Items from a data source

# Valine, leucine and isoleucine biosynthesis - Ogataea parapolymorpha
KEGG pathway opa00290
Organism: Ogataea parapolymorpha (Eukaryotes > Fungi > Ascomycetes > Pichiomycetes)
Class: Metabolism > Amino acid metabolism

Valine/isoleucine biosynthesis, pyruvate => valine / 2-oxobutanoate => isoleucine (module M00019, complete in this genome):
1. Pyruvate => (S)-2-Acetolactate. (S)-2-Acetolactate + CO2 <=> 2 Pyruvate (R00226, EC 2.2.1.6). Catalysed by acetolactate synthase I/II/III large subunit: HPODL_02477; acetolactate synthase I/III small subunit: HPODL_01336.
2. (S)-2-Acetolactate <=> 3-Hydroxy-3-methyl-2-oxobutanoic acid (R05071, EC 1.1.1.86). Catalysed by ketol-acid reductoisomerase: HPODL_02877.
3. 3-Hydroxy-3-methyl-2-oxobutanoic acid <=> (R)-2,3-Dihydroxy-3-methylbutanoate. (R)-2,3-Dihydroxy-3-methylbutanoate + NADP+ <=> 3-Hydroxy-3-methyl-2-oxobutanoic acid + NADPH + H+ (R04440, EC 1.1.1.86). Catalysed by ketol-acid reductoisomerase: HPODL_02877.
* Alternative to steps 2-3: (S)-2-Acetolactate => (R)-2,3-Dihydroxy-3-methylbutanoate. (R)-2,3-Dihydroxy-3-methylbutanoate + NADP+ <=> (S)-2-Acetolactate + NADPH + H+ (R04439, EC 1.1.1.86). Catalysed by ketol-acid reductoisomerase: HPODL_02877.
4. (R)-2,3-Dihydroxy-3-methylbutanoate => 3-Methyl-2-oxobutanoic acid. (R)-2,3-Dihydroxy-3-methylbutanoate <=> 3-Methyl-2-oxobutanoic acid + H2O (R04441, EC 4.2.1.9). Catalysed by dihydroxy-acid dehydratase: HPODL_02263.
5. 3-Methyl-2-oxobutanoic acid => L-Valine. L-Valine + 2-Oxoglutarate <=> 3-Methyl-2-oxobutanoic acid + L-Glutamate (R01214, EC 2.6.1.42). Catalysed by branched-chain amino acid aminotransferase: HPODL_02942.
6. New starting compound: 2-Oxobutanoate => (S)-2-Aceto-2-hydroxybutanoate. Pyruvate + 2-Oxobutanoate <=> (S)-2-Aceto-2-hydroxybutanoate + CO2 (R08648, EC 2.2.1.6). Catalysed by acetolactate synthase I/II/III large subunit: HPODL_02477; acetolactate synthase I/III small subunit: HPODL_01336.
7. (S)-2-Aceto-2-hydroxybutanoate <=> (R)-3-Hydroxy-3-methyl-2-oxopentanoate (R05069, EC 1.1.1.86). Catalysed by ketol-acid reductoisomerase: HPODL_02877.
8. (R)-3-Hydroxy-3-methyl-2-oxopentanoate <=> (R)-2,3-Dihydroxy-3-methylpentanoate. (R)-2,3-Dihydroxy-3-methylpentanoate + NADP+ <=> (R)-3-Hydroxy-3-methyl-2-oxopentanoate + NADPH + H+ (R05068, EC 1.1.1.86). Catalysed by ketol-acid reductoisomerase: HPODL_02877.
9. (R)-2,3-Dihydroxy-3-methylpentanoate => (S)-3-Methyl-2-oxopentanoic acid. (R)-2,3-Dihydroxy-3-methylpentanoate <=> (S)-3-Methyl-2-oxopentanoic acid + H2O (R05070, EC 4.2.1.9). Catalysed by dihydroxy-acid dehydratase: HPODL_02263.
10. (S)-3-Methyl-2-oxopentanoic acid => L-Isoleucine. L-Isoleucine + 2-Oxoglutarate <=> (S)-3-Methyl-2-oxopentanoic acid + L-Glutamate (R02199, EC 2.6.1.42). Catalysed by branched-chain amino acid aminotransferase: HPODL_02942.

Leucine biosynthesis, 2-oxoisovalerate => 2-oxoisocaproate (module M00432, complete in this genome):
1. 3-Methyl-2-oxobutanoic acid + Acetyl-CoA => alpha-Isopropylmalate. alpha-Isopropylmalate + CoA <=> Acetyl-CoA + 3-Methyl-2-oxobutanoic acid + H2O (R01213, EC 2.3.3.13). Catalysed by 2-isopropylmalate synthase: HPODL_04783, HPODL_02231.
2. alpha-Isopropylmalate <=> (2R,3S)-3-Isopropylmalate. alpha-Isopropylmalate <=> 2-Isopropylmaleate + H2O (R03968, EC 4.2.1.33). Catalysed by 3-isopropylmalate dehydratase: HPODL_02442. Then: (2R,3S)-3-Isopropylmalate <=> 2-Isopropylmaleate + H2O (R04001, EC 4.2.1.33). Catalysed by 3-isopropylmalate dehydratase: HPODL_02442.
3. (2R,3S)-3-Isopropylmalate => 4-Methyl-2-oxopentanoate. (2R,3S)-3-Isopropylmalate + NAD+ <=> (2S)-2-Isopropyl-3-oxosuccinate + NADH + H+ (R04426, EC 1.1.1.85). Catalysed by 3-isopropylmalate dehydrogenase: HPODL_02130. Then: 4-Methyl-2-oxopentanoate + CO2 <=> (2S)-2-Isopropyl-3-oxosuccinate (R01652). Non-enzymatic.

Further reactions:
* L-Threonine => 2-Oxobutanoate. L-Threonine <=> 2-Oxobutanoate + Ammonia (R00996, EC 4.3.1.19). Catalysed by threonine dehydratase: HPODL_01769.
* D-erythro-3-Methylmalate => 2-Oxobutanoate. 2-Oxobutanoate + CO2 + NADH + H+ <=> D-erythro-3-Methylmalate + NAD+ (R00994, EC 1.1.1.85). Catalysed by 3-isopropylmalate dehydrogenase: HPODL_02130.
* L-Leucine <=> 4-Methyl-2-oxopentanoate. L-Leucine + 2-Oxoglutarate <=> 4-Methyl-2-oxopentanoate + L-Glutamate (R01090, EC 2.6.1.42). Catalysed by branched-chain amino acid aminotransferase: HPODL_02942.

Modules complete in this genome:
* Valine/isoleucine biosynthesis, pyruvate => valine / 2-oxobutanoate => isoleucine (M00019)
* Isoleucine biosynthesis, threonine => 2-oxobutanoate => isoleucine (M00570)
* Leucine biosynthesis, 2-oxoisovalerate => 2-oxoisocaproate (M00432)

---

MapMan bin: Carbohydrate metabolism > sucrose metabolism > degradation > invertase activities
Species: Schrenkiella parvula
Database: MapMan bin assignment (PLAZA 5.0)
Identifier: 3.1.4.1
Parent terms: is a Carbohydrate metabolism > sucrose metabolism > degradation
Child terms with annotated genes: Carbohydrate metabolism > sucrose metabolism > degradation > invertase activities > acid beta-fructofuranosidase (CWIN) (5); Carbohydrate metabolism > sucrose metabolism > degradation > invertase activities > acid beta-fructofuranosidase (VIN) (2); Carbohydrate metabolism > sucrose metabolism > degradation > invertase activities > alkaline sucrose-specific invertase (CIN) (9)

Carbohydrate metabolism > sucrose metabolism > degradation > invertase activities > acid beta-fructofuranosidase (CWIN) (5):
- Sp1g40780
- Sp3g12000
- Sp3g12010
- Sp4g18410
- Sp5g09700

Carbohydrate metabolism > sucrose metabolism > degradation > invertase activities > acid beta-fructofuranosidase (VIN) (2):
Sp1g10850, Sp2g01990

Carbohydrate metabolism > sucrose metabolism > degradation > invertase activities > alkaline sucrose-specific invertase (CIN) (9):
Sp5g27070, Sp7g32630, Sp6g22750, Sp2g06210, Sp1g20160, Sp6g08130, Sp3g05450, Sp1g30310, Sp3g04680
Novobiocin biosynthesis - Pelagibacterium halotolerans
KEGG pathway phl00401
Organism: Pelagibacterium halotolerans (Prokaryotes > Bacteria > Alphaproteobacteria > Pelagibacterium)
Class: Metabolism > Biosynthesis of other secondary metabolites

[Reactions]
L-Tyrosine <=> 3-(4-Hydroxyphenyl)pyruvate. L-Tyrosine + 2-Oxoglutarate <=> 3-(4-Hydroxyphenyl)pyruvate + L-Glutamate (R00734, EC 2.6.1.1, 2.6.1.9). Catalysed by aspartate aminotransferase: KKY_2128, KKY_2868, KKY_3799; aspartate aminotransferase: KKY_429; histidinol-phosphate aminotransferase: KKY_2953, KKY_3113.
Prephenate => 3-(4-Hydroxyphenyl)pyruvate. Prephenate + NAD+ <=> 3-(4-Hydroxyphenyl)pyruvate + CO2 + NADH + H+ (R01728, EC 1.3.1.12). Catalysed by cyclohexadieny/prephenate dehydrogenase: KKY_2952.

**WHAT THE TASK REQUIRES**
Where the data above reaches the line holding "MapMan bin: Carbohydrate", begin printing, and stop after the line holding "Parent terms: is". Each line must be reproduced exactly, with nothing else added.

**EXPECTED OUTPUT**
MapMan bin: Carbohydrate metabolism > sucrose metabolism > degradation > invertase activities
Species: Schrenkiella parvula
Database: MapMan bin assignment (PLAZA 5.0)
Identifier: 3.1.4.1
Parent terms: is a Carbohydrate metabolism > sucrose metabolism > degradation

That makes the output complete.